● **DATASET**
A KEGG organism pathway
Organism: Photobacterium ganghwense (Prokaryotes > Bacteria > other Gammaproteobacteria > Photobacterium)
Only part of this genome's gene assignments is listed here. (part 7 of 9)

Further reactions
- 2-Oxoglutarate <=> Succinyl-CoA. 2-Oxoglutarate + CoA + NAD+ <=> Succinyl-CoA + CO2 + NADH + H+ (R08549, EC 1.2.1.105). Catalysed by 2-oxoglutarate dehydrogenase E1 component: sucA; dihydrolipoyl dehydrogenase: FH974_01040, lpdA; 2-oxoglutarate dehydrogenase E2 component (dihydrolipoamide succinyltransferase): odhB.
- D-Glutamate <=> D-Glutamine. D-Glutamine + H2O <=> D-Glutamate + Ammonia (R01579, EC 3.5.1.2). Catalysed by glutaminase: glsB.
- L-Glutamine <=> D-Glutamine (R00579, EC 5.1.1.10). Catalysed by amino-acid racemase: alr.
- 5'-Methylthioadenosine <=> 5'-S-Methyl-5'-thioinosine. 5'-Methylthioadenosine + H2O <=> 5'-S-Methyl-5'-thioinosine + Ammonia (R09660, EC 3.5.4.31). Catalysed by 5-methylthioadenosine/S-adenosylhomocysteine deaminase: FH974_21225.
- 2-Methylprop-2-enoyl-CoA <=> (S)-3-Hydroxyisobutyryl-CoA. 2-Methylprop-2-enoyl-CoA + H2O <=> (S)-3-Hydroxyisobutyryl-CoA (R04224, EC 4.2.1.17). Catalysed by enoyl-CoA hydratase: FH974_25175; 3-hydroxyacyl-CoA dehydrogenase / enoyl-CoA hydratase / 3-hydroxybutyryl-CoA epimerase: fadJ; 3-hydroxyacyl-CoA dehydrogenase / enoyl-CoA hydratase / 3-hydroxybutyryl-CoA epimerase / enoyl-CoA isomerase: fadB.
- (S)-3-Hydroxyisobutyrate <=> (S)-Methylmalonate semialdehyde. (S)-3-Hydroxyisobutyrate + NAD+ <=> (S)-Methylmalonate semialdehyde + NADH + H+ (R05066, EC 1.1.1.31). Catalysed by 3-hydroxyisobutyrate dehydrogenase: FH974_17200, mmsB (FH974_21025).
- (S)-Methylmalonate semialdehyde <=> Propanoyl-CoA. (S)-Methylmalonate semialdehyde + CoA + NAD+ <=> Propanoyl-CoA + CO2 + NADH + H+ (R00935, EC 1.2.1.27). Catalysed by malonate-semialdehyde dehydrogenase (acetylating) / methylmalonate-semialdehyde dehydrogenase: FH974_17570, FH974_18110, FH974_21045.
- (S)-Methylmalonate semialdehyde <=> Methylmalonate. (S)-Methylmalonate semialdehyde + NAD+ + H2O <=> Methylmalonate + NADH + H+ (R03869, EC 1.2.1.3). Catalysed by aldehyde dehydrogenase (NAD+): FH974_08090.
- (S)-Methylmalonate semialdehyde <=> L-3-Aminoisobutanoate. L-Alanine + (S)-Methylmalonate semialdehyde <=> Pyruvate + L-3-Aminoisobutanoate (R04187, EC 2.6.1.18). Catalysed by beta-alanine--pyruvate transaminase: FH974_17575, FH974_24115.
- (S)-Methylmalonate semialdehyde <=> L-3-Aminoisobutanoate. L-3-Aminoisobutanoate + 2-Oxoglutarate <=> (S)-Methylmalonate semialdehyde + L-Glutamate (R04188, EC 2.6.1.22). Catalysed by 4-aminobutyrate aminotransferase / (S)-3-amino-2-methylpropionate transaminase / 5-aminovalerate transaminase: gabT.
- 2-Methylpropanoyl-CoA <=> [Dihydrolipoyllysine-residue (2-methylpropanoyl)transferase] S-(2-methylpropanoyl)dihydrolipoyllysine. 2-Methylpropanoyl-CoA + Enzyme N6-(dihydrolipoyl)lysine <=> CoA + [Dihydrolipoyllysine-residue (2-methylpropanoyl)transferase] S-(2-methylpropanoyl)dihydrolipoyllysine (R02662, EC 2.3.1.168). Catalysed by 2-oxoisovalerate dehydrogenase E2 component (dihydrolipoyl transacylase): FH974_20985.
- D-Phenylalanine <=> Phenylpyruvate. D-Phenylalanine + H2O + Quinone <=> Phenylpyruvate + Ammonia + Hydroquinone (R01374, EC 1.4.5.1). Catalysed by D-amino-acid dehydrogenase: FH974_23330.
- Phenylpyruvate <=> 2-Hydroxyphenylacetate. Phenylpyruvate + Oxygen <=> 2-Hydroxyphenylacetate + CO2 (R01372, EC 1.13.11.27). Catalysed by 4-hydroxyphenylpyruvate dioxygenase: hppD.
- L-Phenylalanine <=> 2-Phenylacetamide. L-Phenylalanine + Oxygen <=> 2-Phenylacetamide + CO2 (R00698, EC 1.11.1.21). Catalysed by catalase-peroxidase: katG (FH974_06310).
- L-Phenylalanine <=> L-Tyrosine. Tetrahydrobiopterin + L-Phenylalanine + Oxygen <=> Dihydrobiopterin + L-Tyrosine + H2O (R01795, EC 1.14.16.1). Catalysed by phenylalanine-4-hydroxylase: phhA (FH974_21355).
- 4-Coumaryl alcohol <=> p-Hydroxyphenyl lignin (R04007, EC 1.11.1.21). Catalysed by catalase-peroxidase: katG.
- Coniferyl alcohol <=> Guaiacyl lignin (R02596, EC 1.11.1.21). Catalysed by catalase-peroxidase: katG.
- Sinapyl alcohol <=> Syringyl lignin (R03919, EC 1.11.1.21). Catalysed by catalase-peroxidase: katG.
- Itaconate <=> Itaconyl-CoA. ATP + Itaconate + CoA <=> ADP + Orthophosphate + Itaconyl-CoA (R02404, EC 6.2.1.5). Catalysed by succinyl-CoA synthetase alpha subunit: sucD; succinyl-CoA synthetase beta subunit: sucC.
- Glycerone phosphate <=> Methylglyoxal. Glycerone phosphate <=> Methylglyoxal + Orthophosphate (R01016, EC 4.2.3.3). Catalysed by methylglyoxal synthase: FH974_06040.
- 2-Deoxy-5-keto-D-gluconic acid 6-phosphate <=> 2-Deoxy-5-keto-D-gluconic acid. 2-Deoxy-5-keto-D-gluconic acid + ATP <=> 2-Deoxy-5-keto-D-gluconic acid 6-phosphate + ADP (R05661, EC 2.7.1.92). Catalysed by 5-dehydro-2-deoxygluconokinase: iolC (FH974_18060).
- GTP <=> GMP. GTP + H2O <=> GMP + Diphosphate (R00426, EC 3.6.1.9). Catalysed by nucleoside triphosphate diphosphatase: mazG.
- GTP <=> Guanosine 3'-diphosphate 5'-triphosphate. ATP + GTP <=> AMP + Guanosine 3'-diphosphate 5'-triphosphate (R00429, EC 2.7.6.5). Catalysed by GTP pyrophosphokinase: relA (FH974_02540); GTP diphosphokinase / guanosine-3',5'-bis(diphosphate) 3'-diphosphatase: spoT (FH974_00665).
- Guanosine 3'-diphosphate 5'-triphosphate <=> Guanosine 3',5'-bis(diphosphate). Guanosine 3'-diphosphate 5'-triphosphate + H2O <=> Guanosine 3',5'-bis(diphosphate) + Orthophosphate (R03409, EC 3.6.1.11, 3.6.1.40). Catalysed by exopolyphosphatase / guanosine-5'-triphosphate,3'-diphosphate pyrophosphatase: gppA (FH974_00310), ppx (FH974_12515).
- Guanosine 3',5'-bis(diphosphate) <=> GDP. Guanosine 3',5'-bis(diphosphate) + H2O <=> GDP + Diphosphate (R00336, EC 3.1.7.2). Catalysed by GTP diphosphokinase / guanosine-3',5'-bis(diphosphate) 3'-diphosphatase: spoT.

● **EXERCISE OBJECTIVE**
Every line of the data is to be printed again exactly.

● **RESPONSE TO THE EXERCISE**
A KEGG organism pathway
Organism: Photobacterium ganghwense (Prokaryotes > Bacteria > other Gammaproteobacteria > Photobacterium)
Only part of this genome's gene assignments is listed here. (part 7 of 9)

Further reactions
- 2-Oxoglutarate <=> Succinyl-CoA. 2-Oxoglutarate + CoA + NAD+ <=> Succinyl-CoA + CO2 + NADH + H+ (R08549, EC 1.2.1.105). Catalysed by 2-oxoglutarate dehydrogenase E1 component: sucA; dihydrolipoyl dehydrogenase: FH974_01040, lpdA; 2-oxoglutarate dehydrogenase E2 component (dihydrolipoamide succinyltransferase): odhB.
- D-Glutamate <=> D-Glutamine. D-Glutamine + H2O <=> D-Glutamate + Ammonia (R01579, EC 3.5.1.2). Catalysed by glutaminase: glsB.
- L-Glutamine <=> D-Glutamine (R00579, EC 5.1.1.10). Catalysed by amino-acid racemase: alr.
- 5'-Methylthioadenosine <=> 5'-S-Methyl-5'-thioinosine. 5'-Methylthioadenosine + H2O <=> 5'-S-Methyl-5'-thioinosine + Ammonia (R09660, EC 3.5.4.31). Catalysed by 5-methylthioadenosine/S-adenosylhomocysteine deaminase: FH974_21225.
- 2-Methylprop-2-enoyl-CoA <=> (S)-3-Hydroxyisobutyryl-CoA. 2-Methylprop-2-enoyl-CoA + H2O <=> (S)-3-Hydroxyisobutyryl-CoA (R04224, EC 4.2.1.17). Catalysed by enoyl-CoA hydratase: FH974_25175; 3-hydroxyacyl-CoA dehydrogenase / enoyl-CoA hydratase / 3-hydroxybutyryl-CoA epimerase: fadJ; 3-hydroxyacyl-CoA dehydrogenase / enoyl-CoA hydratase / 3-hydroxybutyryl-CoA epimerase / enoyl-CoA isomerase: fadB.
- (S)-3-Hydroxyisobutyrate <=> (S)-Methylmalonate semialdehyde. (S)-3-Hydroxyisobutyrate + NAD+ <=> (S)-Methylmalonate semialdehyde + NADH + H+ (R05066, EC 1.1.1.31). Catalysed by 3-hydroxyisobutyrate dehydrogenase: FH974_17200, mmsB (FH974_21025).
- (S)-Methylmalonate semialdehyde <=> Propanoyl-CoA. (S)-Methylmalonate semialdehyde + CoA + NAD+ <=> Propanoyl-CoA + CO2 + NADH + H+ (R00935, EC 1.2.1.27). Catalysed by malonate-semialdehyde dehydrogenase (acetylating) / methylmalonate-semialdehyde dehydrogenase: FH974_17570, FH974_18110, FH974_21045.
- (S)-Methylmalonate semialdehyde <=> Methylmalonate. (S)-Methylmalonate semialdehyde + NAD+ + H2O <=> Methylmalonate + NADH + H+ (R03869, EC 1.2.1.3). Catalysed by aldehyde dehydrogenase (NAD+): FH974_08090.
- (S)-Methylmalonate semialdehyde <=> L-3-Aminoisobutanoate. L-Alanine + (S)-Methylmalonate semialdehyde <=> Pyruvate + L-3-Aminoisobutanoate (R04187, EC 2.6.1.18). Catalysed by beta-alanine--pyruvate transaminase: FH974_17575, FH974_24115.
- (S)-Methylmalonate semialdehyde <=> L-3-Aminoisobutanoate. L-3-Aminoisobutanoate + 2-Oxoglutarate <=> (S)-Methylmalonate semialdehyde + L-Glutamate (R04188, EC 2.6.1.22). Catalysed by 4-aminobutyrate aminotransferase / (S)-3-amino-2-methylpropionate transaminase / 5-aminovalerate transaminase: gabT.
- 2-Methylpropanoyl-CoA <=> [Dihydrolipoyllysine-residue (2-methylpropanoyl)transferase] S-(2-methylpropanoyl)dihydrolipoyllysine. 2-Methylpropanoyl-CoA + Enzyme N6-(dihydrolipoyl)lysine <=> CoA + [Dihydrolipoyllysine-residue (2-methylpropanoyl)transferase] S-(2-methylpropanoyl)dihydrolipoyllysine (R02662, EC 2.3.1.168). Catalysed by 2-oxoisovalerate dehydrogenase E2 component (dihydrolipoyl transacylase): FH974_20985.
- D-Phenylalanine <=> Phenylpyruvate. D-Phenylalanine + H2O + Quinone <=> Phenylpyruvate + Ammonia + Hydroquinone (R01374, EC 1.4.5.1). Catalysed by D-amino-acid dehydrogenase: FH974_23330.
- Phenylpyruvate <=> 2-Hydroxyphenylacetate. Phenylpyruvate + Oxygen <=> 2-Hydroxyphenylacetate + CO2 (R01372, EC 1.13.11.27). Catalysed by 4-hydroxyphenylpyruvate dioxygenase: hppD.
- L-Phenylalanine <=> 2-Phenylacetamide. L-Phenylalanine + Oxygen <=> 2-Phenylacetamide + CO2 (R00698, EC 1.11.1.21). Catalysed by catalase-peroxidase: katG (FH974_06310).
- L-Phenylalanine <=> L-Tyrosine. Tetrahydrobiopterin + L-Phenylalanine + Oxygen <=> Dihydrobiopterin + L-Tyrosine + H2O (R01795, EC 1.14.16.1). Catalysed by phenylalanine-4-hydroxylase: phhA (FH974_21355).
- 4-Coumaryl alcohol <=> p-Hydroxyphenyl lignin (R04007, EC 1.11.1.21). Catalysed by catalase-peroxidase: katG.
- Coniferyl alcohol <=> Guaiacyl lignin (R02596, EC 1.11.1.21). Catalysed by catalase-peroxidase: katG.
- Sinapyl alcohol <=> Syringyl lignin (R03919, EC 1.11.1.21). Catalysed by catalase-peroxidase: katG.
- Itaconate <=> Itaconyl-CoA. ATP + Itaconate + CoA <=> ADP + Orthophosphate + Itaconyl-CoA (R02404, EC 6.2.1.5). Catalysed by succinyl-CoA synthetase alpha subunit: sucD; succinyl-CoA synthetase beta subunit: sucC.
- Glycerone phosphate <=> Methylglyoxal. Glycerone phosphate <=> Methylglyoxal + Orthophosphate (R01016, EC 4.2.3.3). Catalysed by methylglyoxal synthase: FH974_06040.
- 2-Deoxy-5-keto-D-gluconic acid 6-phosphate <=> 2-Deoxy-5-keto-D-gluconic acid. 2-Deoxy-5-keto-D-gluconic acid + ATP <=> 2-Deoxy-5-keto-D-gluconic acid 6-phosphate + ADP (R05661, EC 2.7.1.92). Catalysed by 5-dehydro-2-deoxygluconokinase: iolC (FH974_18060).
- GTP <=> GMP. GTP + H2O <=> GMP + Diphosphate (R00426, EC 3.6.1.9). Catalysed by nucleoside triphosphate diphosphatase: mazG.
- GTP <=> Guanosine 3'-diphosphate 5'-triphosphate. ATP + GTP <=> AMP + Guanosine 3'-diphosphate 5'-triphosphate (R00429, EC 2.7.6.5). Catalysed by GTP pyrophosphokinase: relA (FH974_02540); GTP diphosphokinase / guanosine-3',5'-bis(diphosphate) 3'-diphosphatase: spoT (FH974_00665).
- Guanosine 3'-diphosphate 5'-triphosphate <=> Guanosine 3',5'-bis(diphosphate). Guanosine 3'-diphosphate 5'-triphosphate + H2O <=> Guanosine 3',5'-bis(diphosphate) + Orthophosphate (R03409, EC 3.6.1.11, 3.6.1.40). Catalysed by exopolyphosphatase / guanosine-5'-triphosphate,3'-diphosphate pyrophosphatase: gppA (FH974_00310), ppx (FH974_12515).
- Guanosine 3',5'-bis(diphosphate) <=> GDP. Guanosine 3',5'-bis(diphosphate) + H2O <=> GDP + Diphosphate (R00336, EC 3.1.7.2). Catalysed by GTP diphosphokinase / guanosine-3',5'-bis(diphosphate) 3'-diphosphatase: spoT.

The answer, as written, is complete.